When they ate together like that after Madame’s dinner, they didn’t even pull the table out into the middle of the kitchen, they preferred to sit side
by side facing the wall. In that way they could rub knees, pinch and slap one another without missing a mouthful. And if they looked up, the splendid sight of the saucepans met their eyes. A bunch of laurel and thyme was hanging there, there was a peppery aroma from the spice box. Bits and pieces of the dessert lay around them in the kitchen which had not yet been cleared, but it was very pleasant there nevertheless for lovers with hearty appetites to treat themselves to dishes which were never served in the barracks. It smelled of roast meat, with a touch of vinegar, the vinegar of the salad dressing. The reflections from the gas danced in the copper and beaten iron pans. As the stove was ferociously hot, they had partly opened the window and the fresh air blew in from the garden and made the blue cotton curtain billow out.

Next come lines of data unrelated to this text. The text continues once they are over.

Organism: Spirodela polyrhiza
Source: MapMan bin assignment (PLAZA 5.0)

Genes assigned to this bin (1):
- Spipo19G0021400

MapMan bin: Cell cycle organisation > cell cycle control > cyclin-dependent regulation > cyclin activities > cyclin (CYCH)
Identifier: 13.1.1.1.5
Parent terms: is a Cell cycle organisation > cell cycle control > cyclin-dependent regulation > cyclin activities
Genes:
WNT4 (123782322): protein Wnt-4 isoform X1 [K00408]
PFKL (123778777): ATP-dependent 6-phosphofructokinase, liver type isoform X1 [K00850; EC 2.7.1.11]
PFKM (123794801): ATP-dependent 6-phosphofructokinase, muscle type isoform X1 [K00850; EC 2.7.1.11]
PFKP (123802343): ATP-dependent 6-phosphofructokinase, platelet type isoform X1 [K00850; EC 2.7.1.11]
PIK3CD (123779078): phosphatidylinositol 4,5-bisphosphate 3-kinase catalytic subunit delta isoform isoform X1 [K00922; EC 2.7.1.153]
PIK3CA (123786407): phosphatidylinositol 4,5-bisphosphate 3-kinase catalytic subunit alpha isoform [K00922; EC 2.7.1.153]
PIK3CB (123788422): phosphatidylinositol 4,5-bisphosphate 3-kinase catalytic subunit beta isoform isoform X1 [K00922; EC 2.7.1.153]
PLCG1 (123796994): 1-phosphatidylinositol 4,5-bisphosphate phosphodiesterase gamma-1 isoform X1 [K01116; EC 3.1.4.11]
FXYD2 (123792608): sodium/potassium-transporting ATPase subunit gamma-like isoform X1 [K01538]
ATP1A2 (123783365): sodium/potassium-transporting ATPase subunit alpha-2 [K01539; EC 7.2.2.13]
123783612: sodium/potassium-transporting ATPase subunit alpha-4 [K01539; EC 7.2.2.13]
ATP1A1 (123795027): sodium/potassium-transporting ATPase subunit alpha-1 [K01539; EC 7.2.2.13]
ATP1A3 (123798066): sodium/potassium-transporting ATPase subunit alpha-3 [K01539; EC 7.2.2.13]
ATP1B3 (123788438): sodium/potassium-transporting ATPase subunit beta-3 [K01540]
ATP1B2 (123792133): sodium/potassium-transporting ATPase subunit beta-2 isoform X1 [K01540]
ATP1B1 (123792376): sodium/potassium-transporting ATPase subunit beta-1 [K01540]
ATP1B4 (123803404): LOW QUALITY PROTEIN: protein ATP1B4 [K01540]
DIO1 (123793670): type I iodothyronine deiodinase [K01562; EC 1.21.99.4]
CTNNB1 (123792803): catenin beta-1 [K02105]
BAD (123778440): bcl2-associated agonist of cell death [K02158]
NOTCH1 (123796348): neurogenic locus notch homolog protein 1 [K02599]
PIK3R2 (123779926): phosphatidylinositol 3-kinase regulatory subunit beta [K02649]
PIK3R3 (123793748): phosphatidylinositol 3-kinase regulatory subunit gamma isoform X1 [K02649]
PIK3R1 (123800228): phosphatidylinositol 3-kinase regulatory subunit alpha isoform X1 [K02649]
PRKCA (123803224): protein kinase C alpha type isoform X1 [K02677; EC 2.7.11.13]
HRAS (123775506): GTPase HRas isoform X1 [K02833]
GSK3B (123784023): glycogen synthase kinase-3 beta isoform X1 [K03083; EC 2.7.11.26]
PRKACB (123795272): cAMP-dependent protein kinase catalytic subunit beta isoform X1 [K04345; EC 2.7.11.11]
PRKACA (123801768): cAMP-dependent protein kinase catalytic subunit alpha [K04345; EC 2.7.11.11]
RAF1 (123802053): RAF proto-oncogene serine/threonine-protein kinase isoform X1 [K04366; EC 2.7.11.1]
MAP2K1 (123800861): dual specificity mitogen-activated protein kinase kinase 1 isoform X1 [K04368; EC 2.7.12.2]
MAP2K2 (123796818): dual specificity mitogen-activated protein kinase kinase 2 [K04369; EC 2.7.12.2]
MAPK3 (123784602): mitogen-activated protein kinase 3 [K04371; EC 2.7.11.24]
MAPK1 (123795639): mitogen-activated protein kinase 1 [K04371; EC 2.7.11.24]
MYC (123801908): myc proto-oncogene protein [K04377]
CASP9 (123777792): caspase-9 isoform X1 [K04399; EC 3.4.22.62]
TP53 (123792132): cellular tumor antigen p53 [K04451]
AKT2 (123784096): RAC-beta serine/threonine-protein kinase isoform X1 [K04456; EC 2.7.11.1]
AKT3 (123791373): RAC-gamma serine/threonine-protein kinase isoform X1 [K04456; EC 2.7.11.1]
AKT1 (123793473): RAC-alpha serine/threonine-protein kinase isoform X1 [K04456; EC 2.7.11.1]
EP300 (123780918): histone acetyltransferase p300 isoform X1 [K04498; EC 2.3.1.48]
CREBBP (123783593): CREB-binding protein isoform X1 [K04498; EC 2.3.1.48]
CCND1 (123778441): G1/S-specific cyclin-D1 [K04503]
NCOR1 (123779776): nuclear receptor corepressor 1 isoform X1 [K04650]
BMP4 (123800688): bone morphogenetic protein 4 isoform X1 [K04662]
THRA (123781826): thyroid hormone receptor alpha [K05547]
ACTG1 (123777926): actin, cytoplasmic 2 [K05692]
ACTB (123802532): actin, cytoplasmic 1 [K05692]
SRC (123796968): proto-oncogene tyrosine-protein kinase Src [K05704; EC 2.7.10.2]
SLC9A1 (123782222): sodium/hydrogen exchanger 1 [K05742]
PLN (123792997): cardiac phospholamban [K05852]
ATP2A3 (123776916): sarcoplasmic/endoplasmic reticulum calcium ATPase 3 isoform X1 [K05853; EC 7.2.2.10]
ATP2A2 (123779203): sarcoplasmic/endoplasmic reticulum calcium ATPase 2 [K05853; EC 7.2.2.10]
ATP2A1 (123784585): sarcoplasmic/endoplasmic reticulum calcium ATPase 1 isoform X1 [K05853; EC 7.2.2.10]
PLCD4 (123779435): 1-phosphatidylinositol 4,5-bisphosphate phosphodiesterase delta-4 [K05857; EC 3.1.4.11]
PLCD1 (123792839): 1-phosphatidylinositol 4,5-bisphosphate phosphodiesterase delta-1 isoform X1 [K05857; EC 3.1.4.11]
PLCD3 (123803036): 1-phosphatidylinositol 4,5-bisphosphate phosphodiesterase delta-3 isoform X1 [K05857; EC 3.1.4.11]
PLCB3 (123778465): 1-phosphatidylinositol 4,5-bisphosphate phosphodiesterase beta-3 [K05858; EC 3.1.4.11]
PLCB1 (123799710): 1-phosphatidylinositol 4,5-bisphosphate phosphodiesterase beta-1 isoform X1 [K05858; EC 3.1.4.11]
PLCB4 (123799736): 1-phosphatidylinositol 4,5-bisphosphate phosphodiesterase beta-4 [K05858; EC 3.1.4.11]
PLCB2 (123804253): 1-phosphatidylinositol 4,5-bisphosphate phosphodiesterase beta-2 isoform X1 [K05858; EC 3.1.4.11]
PLCG2 (123791349): 1-phosphatidylinositol 4,5-bisphosphate phosphodiesterase gamma-2 isoform X1 [K05859; EC 3.1.4.11]
PLCE1 (123800384): 1-phosphatidylinositol 4,5-bisphosphate phosphodiesterase epsilon-1 isoform X1 [K05860; EC 3.1.4.11]
PLCZ1 (123781705): 1-phosphatidylinositol 4,5-bisphosphate phosphodiesterase zeta-1 [K05861; EC 3.1.4.11]
KAT2A (123781916): histone acetyltransferase KAT2A isoform X1 [K06062; EC 2.3.1.48]
KAT2B (123788338): histone acetyltransferase KAT2B isoform X1 [K06062; EC 2.3.1.48]
HDAC1 (123782225): histone deacetylase 1 isoform X1 [K06067; EC 3.5.1.98]
HDAC2 (123792970): histone deacetylase 2 [K06067; EC 3.5.1.98]
PDPK1 (123783746): 3-phosphoinositide-dependent protein kinase 1 [K06276; EC 2.7.11.1]
ITGAV (123798116): integrin alpha-V isoform X1 [K06487]
ITGB3 (123803040): integrin beta-3 [K06493]
MDM2 (123787146): E3 ubiquitin-protein ligase Mdm2 isoform X1 [K06643; EC 2.3.2.27]
FOXO1 (123791891): LOW QUALITY PROTEIN: forkhead box protein O1 [K07201]
MTOR (123779112): LOW QUALITY PROTEIN: serine/threonine-protein kinase mTOR [K07203; EC 2.7.11.1]
TSC2 (123783731): tuberin isoform X1 [K07207]
RHEB (123788761): GTP-binding protein Rheb [K07208]
SLC2A1 (123793811): solute carrier family 2, facilitated glucose transporter member 1 [K07299]
DIO3 (123778168): thyroxine 5-deiodinase [K07754; EC 1.21.99.3]
KRAS (123801699): GTPase KRas isoform X1 [K07827]
NRAS (123795037): GTPase NRas [K07828]
SLC16A10 (123792957): monocarboxylate transporter 10 isoform X1 [K08187]
SLC16A2 (123793598): monocarboxylate transporter 8 [K08231]
HIF1A (123800588): hypoxia-inducible factor 1-alpha isoform X1 [K08268]
THRB (123788328): thyroid hormone receptor beta [K08362]
RXRA (123775752): retinoic acid receptor RXR-alpha isoform X1 [K08524]
RXRB (123790933): retinoic acid receptor RXR-beta isoform X1 [K08525]
RXRG (123800144): retinoic acid receptor RXR-gamma isoform X1 [K08526]
ESR1 (123797461): estrogen receptor [K08550]
SLCO1C1 (123781733): solute carrier organic anion transporter family member 1C1 [K08747]
NCOA1 (123799954): nuclear receptor coactivator 1 isoform X1 [K09101; EC 2.3.1.48]
GATA4 (123793541): transcription factor GATA-4 isoform X1 [K09183]
STAT1 (123798145): signal transducer and activator of transcription 1-alpha/beta isoform X1 [K11220]
NCOA2 (123800498): nuclear receptor coactivator 2 isoform X1 [K11255]
NCOA3 (123797048): nuclear receptor coactivator 3 isoform X1 [K11256; EC 2.3.1.48]
HDAC3 (123790221): histone deacetylase 3 isoform X1 [K11404; EC 3.5.1.98]
SIN3A (123790664): paired amphipathic helix protein Sin3a [K11644]
MED17 (123787850): mediator of RNA polymerase II transcription subunit 17 [K15133]
MED30 (123797769): mediator of RNA polymerase II transcription subunit 30 [K15143]
MED1 (123779528): mediator of RNA polymerase II transcription subunit 1 [K15144]
MED4 (123791842): mediator of RNA polymerase II transcription subunit 4 [K15146]
MED14 (123797257): mediator of RNA polymerase II transcription subunit 14 [K15156]
MED16 (123794051): mediator of RNA polymerase II transcription subunit 16 [K15159]
MED12L (123802107): mediator of RNA polymerase II transcription subunit 12 [K15162]
MED13 (123777098): mediator of RNA polymerase II transcription subunit 13 [K15164]
MED13L (123778637): mediator of RNA polymerase II transcription subunit 13 [K15164]
MED24 (123781856): mediator of RNA polymerase II transcription subunit 24 [K15167]
MED27 (123775709): mediator of RNA polymerase II transcription subunit 27 [K15170]
MYH7 (123795772): LOW QUALITY PROTEIN: myosin-7 [K17751]
MYH6 (123795774): myosin-6 [K17751]
RCAN1 (123784222): calcipressin-1 isoform X1 [K17901]
TBC1D4 (123801093): LOW QUALITY PROTEIN: TBC1 domain family member 4 [K17902]
RCAN2 (123795172): calcipressin-2 [K17903]
DIO2 (123798929): LOW QUALITY PROTEIN: type II iodothyronine deiodinase [K17904; EC 1.21.99.4]
PFKFB2 (123785792): 6-phosphofructo-2-kinase/fructose-2, 6-bisphosphatase 2 isoform X1 [K19029; EC 2.7.1.105, 3.1.3.46]
PRKCB (123778823): protein kinase C beta type isoform X1 [K19662; EC 2.7.11.13]
PRKCG (123786995): protein kinase C gamma type [K19663; EC 2.7.11.13]
NOTCH2 (123795003): neurogenic locus notch homolog protein 2 [K20994]
NOTCH3 (123779890): neurogenic locus notch homolog protein 3 [K20995]
NOTCH4 (123790958): neurogenic locus notch homolog protein 4 isoform X1 [K20996]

‘Do you have to be back at exactly ten?’ asked Hélène.
‘Yes, Madame, thank you kindly, I do,’ Zéphyrin replied.
‘It’s a fair step! Do you take the omnibus?’
‘Oh yes, Madame, sometimes... But sometimes I get there quicker by Shanks’s pony.’
She had stepped down into the kitchen, and was leaning against the sideboard, with her hands clasped to her dressing gown. She was still chatting about the dreadful weather, about what they had to eat in the regiment, of how dear eggs were. But every time she asked a question and received an answer the conversation dried up. They were embarrassed by her being there behind them like that. They did not turn round any more, but talked while they ate, bending their shoulders under her gaze and swallowing small mouthfuls to eat politely. She, calmer now, felt comforted.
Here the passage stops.